BEGIN Source material
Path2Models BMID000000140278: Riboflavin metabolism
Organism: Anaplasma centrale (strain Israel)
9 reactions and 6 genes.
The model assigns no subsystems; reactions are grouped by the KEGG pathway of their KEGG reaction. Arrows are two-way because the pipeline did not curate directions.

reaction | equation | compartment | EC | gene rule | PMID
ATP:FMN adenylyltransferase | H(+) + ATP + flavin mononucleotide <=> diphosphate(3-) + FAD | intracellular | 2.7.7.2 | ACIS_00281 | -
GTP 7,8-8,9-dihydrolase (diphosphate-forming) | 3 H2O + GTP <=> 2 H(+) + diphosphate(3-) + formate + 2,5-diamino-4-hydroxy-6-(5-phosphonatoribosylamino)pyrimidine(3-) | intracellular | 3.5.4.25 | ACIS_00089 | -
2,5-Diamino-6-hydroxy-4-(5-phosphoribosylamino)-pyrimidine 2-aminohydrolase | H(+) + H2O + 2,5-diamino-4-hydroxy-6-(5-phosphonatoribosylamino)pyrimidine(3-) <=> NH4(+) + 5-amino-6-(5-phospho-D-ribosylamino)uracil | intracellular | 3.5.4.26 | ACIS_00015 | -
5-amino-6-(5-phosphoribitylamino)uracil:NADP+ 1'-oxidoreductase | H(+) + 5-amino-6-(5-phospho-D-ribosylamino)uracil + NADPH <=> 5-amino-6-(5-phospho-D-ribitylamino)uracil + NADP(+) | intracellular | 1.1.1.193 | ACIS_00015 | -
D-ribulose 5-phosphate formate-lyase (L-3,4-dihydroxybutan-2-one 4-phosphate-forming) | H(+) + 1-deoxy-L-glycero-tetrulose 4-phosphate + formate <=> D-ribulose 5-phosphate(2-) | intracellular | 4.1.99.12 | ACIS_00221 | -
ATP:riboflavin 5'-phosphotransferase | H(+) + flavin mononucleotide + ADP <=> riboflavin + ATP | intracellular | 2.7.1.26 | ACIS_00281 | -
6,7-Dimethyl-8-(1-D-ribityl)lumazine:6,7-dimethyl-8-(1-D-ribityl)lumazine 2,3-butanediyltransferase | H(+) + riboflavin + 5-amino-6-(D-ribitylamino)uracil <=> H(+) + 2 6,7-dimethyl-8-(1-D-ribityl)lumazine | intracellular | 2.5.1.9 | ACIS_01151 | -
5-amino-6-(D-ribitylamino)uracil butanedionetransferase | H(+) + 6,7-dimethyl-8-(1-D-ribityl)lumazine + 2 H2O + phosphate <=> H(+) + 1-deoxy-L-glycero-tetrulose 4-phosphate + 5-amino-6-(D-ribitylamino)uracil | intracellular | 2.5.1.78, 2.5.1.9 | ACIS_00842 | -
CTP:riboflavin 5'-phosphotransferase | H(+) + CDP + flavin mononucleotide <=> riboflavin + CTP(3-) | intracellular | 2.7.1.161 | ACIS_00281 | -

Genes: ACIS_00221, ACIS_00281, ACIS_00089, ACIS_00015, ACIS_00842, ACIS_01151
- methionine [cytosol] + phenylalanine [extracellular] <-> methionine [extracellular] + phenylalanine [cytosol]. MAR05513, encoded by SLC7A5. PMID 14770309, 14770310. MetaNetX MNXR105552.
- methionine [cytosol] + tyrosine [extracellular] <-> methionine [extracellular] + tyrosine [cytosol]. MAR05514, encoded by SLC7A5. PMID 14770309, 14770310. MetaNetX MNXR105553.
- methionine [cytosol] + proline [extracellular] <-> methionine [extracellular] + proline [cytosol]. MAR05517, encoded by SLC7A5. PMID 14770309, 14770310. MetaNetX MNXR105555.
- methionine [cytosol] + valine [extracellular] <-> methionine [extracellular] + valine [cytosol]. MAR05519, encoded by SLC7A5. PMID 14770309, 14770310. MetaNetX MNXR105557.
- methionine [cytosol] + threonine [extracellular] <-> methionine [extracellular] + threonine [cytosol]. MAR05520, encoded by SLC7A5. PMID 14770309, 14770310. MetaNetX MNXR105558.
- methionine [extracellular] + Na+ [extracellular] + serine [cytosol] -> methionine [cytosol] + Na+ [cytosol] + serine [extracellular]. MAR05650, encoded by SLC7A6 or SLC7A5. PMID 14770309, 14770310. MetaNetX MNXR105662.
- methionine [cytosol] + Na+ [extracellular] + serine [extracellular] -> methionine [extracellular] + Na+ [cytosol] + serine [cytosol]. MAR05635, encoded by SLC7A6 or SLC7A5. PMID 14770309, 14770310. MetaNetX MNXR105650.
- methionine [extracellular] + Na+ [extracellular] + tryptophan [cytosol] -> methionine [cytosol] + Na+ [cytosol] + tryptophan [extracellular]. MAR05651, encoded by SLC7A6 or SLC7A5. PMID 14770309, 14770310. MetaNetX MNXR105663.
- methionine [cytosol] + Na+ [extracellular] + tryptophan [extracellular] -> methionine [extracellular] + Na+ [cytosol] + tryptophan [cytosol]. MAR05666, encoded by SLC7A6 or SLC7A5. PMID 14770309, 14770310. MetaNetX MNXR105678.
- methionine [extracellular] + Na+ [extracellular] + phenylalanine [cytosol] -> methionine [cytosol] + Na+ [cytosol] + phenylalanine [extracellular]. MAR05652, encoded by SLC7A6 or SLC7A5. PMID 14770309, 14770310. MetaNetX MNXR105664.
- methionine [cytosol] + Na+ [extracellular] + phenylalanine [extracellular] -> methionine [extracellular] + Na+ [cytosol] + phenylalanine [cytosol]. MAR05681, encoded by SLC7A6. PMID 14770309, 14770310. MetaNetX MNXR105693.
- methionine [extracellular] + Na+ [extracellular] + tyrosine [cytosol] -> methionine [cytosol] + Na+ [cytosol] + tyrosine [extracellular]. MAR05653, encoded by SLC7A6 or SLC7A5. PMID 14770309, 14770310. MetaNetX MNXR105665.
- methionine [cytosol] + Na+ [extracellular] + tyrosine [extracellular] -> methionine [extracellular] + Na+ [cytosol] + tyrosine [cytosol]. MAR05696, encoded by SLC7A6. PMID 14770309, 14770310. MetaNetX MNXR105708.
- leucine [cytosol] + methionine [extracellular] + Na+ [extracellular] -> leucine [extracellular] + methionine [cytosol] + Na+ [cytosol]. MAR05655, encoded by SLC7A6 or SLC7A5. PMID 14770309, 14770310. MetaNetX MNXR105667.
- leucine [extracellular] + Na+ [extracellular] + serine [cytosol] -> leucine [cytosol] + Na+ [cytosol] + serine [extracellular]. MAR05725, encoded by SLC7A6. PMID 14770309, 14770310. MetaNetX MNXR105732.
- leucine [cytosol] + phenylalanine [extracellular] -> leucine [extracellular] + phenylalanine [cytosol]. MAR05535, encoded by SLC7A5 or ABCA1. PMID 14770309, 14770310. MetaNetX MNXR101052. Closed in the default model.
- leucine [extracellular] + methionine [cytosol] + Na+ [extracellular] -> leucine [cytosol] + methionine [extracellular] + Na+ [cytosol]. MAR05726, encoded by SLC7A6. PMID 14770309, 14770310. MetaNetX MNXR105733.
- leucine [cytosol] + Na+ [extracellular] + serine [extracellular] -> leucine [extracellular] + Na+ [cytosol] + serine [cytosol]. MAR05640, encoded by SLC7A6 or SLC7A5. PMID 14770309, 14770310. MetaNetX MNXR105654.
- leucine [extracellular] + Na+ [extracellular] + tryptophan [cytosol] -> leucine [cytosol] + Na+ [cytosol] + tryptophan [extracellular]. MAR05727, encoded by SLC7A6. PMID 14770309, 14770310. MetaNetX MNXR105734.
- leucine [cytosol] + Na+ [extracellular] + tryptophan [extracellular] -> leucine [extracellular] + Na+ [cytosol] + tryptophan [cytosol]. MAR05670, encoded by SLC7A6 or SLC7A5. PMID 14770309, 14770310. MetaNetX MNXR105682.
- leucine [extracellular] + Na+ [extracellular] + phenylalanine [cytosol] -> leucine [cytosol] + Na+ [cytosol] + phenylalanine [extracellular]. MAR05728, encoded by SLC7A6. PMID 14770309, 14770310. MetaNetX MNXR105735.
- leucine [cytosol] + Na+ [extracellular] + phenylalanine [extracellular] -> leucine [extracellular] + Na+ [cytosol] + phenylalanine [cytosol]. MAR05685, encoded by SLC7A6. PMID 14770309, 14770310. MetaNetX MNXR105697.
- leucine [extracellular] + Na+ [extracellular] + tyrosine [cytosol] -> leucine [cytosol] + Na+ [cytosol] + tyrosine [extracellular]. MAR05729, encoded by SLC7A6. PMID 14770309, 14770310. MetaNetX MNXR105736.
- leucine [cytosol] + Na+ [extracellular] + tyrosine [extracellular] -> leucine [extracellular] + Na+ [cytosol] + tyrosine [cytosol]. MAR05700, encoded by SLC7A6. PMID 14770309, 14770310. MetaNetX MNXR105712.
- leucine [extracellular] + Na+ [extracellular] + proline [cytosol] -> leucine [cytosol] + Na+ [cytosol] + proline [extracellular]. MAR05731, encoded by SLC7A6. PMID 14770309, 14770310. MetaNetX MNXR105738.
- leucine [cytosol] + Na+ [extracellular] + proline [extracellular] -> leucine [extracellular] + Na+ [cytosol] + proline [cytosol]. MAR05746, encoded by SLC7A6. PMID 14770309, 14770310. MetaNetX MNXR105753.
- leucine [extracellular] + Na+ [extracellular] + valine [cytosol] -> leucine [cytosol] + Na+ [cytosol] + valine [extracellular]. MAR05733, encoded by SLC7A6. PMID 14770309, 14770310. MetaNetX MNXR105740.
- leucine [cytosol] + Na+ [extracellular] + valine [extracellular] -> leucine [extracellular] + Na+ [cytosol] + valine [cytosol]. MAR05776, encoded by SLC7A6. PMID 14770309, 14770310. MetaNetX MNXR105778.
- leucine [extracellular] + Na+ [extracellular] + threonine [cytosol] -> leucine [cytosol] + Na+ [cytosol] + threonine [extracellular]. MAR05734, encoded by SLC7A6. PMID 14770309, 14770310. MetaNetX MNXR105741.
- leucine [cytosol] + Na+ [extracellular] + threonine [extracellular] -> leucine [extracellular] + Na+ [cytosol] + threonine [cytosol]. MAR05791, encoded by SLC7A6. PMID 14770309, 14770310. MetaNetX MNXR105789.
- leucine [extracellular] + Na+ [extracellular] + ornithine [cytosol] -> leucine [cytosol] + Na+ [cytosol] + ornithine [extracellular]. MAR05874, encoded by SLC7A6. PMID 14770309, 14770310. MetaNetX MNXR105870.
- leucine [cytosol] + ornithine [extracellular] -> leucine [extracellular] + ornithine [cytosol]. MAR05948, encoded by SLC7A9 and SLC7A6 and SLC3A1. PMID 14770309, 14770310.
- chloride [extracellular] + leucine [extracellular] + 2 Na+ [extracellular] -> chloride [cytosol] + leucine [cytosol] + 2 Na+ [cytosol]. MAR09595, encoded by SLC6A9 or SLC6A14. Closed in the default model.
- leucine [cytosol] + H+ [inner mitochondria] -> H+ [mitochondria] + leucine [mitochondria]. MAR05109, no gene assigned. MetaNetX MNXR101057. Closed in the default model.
END Source material
- [Task to complete] Look above for the line holding "- methionine [extracellular] + Na+ [extracellular] + tyrosine", then set down exactly that line and every line after it up to and including the line holding "- leucine [extracellular] + methionine", with nothing else.

- [Written answer]
- methionine [extracellular] + Na+ [extracellular] + tyrosine [cytosol] -> methionine [cytosol] + Na+ [cytosol] + tyrosine [extracellular]. MAR05653, encoded by SLC7A6 or SLC7A5. PMID 14770309, 14770310. MetaNetX MNXR105665.
- methionine [cytosol] + Na+ [extracellular] + tyrosine [extracellular] -> methionine [extracellular] + Na+ [cytosol] + tyrosine [cytosol]. MAR05696, encoded by SLC7A6. PMID 14770309, 14770310. MetaNetX MNXR105708.
- leucine [cytosol] + methionine [extracellular] + Na+ [extracellular] -> leucine [extracellular] + methionine [cytosol] + Na+ [cytosol]. MAR05655, encoded by SLC7A6 or SLC7A5. PMID 14770309, 14770310. MetaNetX MNXR105667.
- leucine [extracellular] + Na+ [extracellular] + serine [cytosol] -> leucine [cytosol] + Na+ [cytosol] + serine [extracellular]. MAR05725, encoded by SLC7A6. PMID 14770309, 14770310. MetaNetX MNXR105732.
- leucine [cytosol] + phenylalanine [extracellular] -> leucine [extracellular] + phenylalanine [cytosol]. MAR05535, encoded by SLC7A5 or ABCA1. PMID 14770309, 14770310. MetaNetX MNXR101052. Closed in the default model.
- leucine [extracellular] + methionine [cytosol] + Na+ [extracellular] -> leucine [cytosol] + methionine [extracellular] + Na+ [cytosol]. MAR05726, encoded by SLC7A6. PMID 14770309, 14770310. MetaNetX MNXR105733.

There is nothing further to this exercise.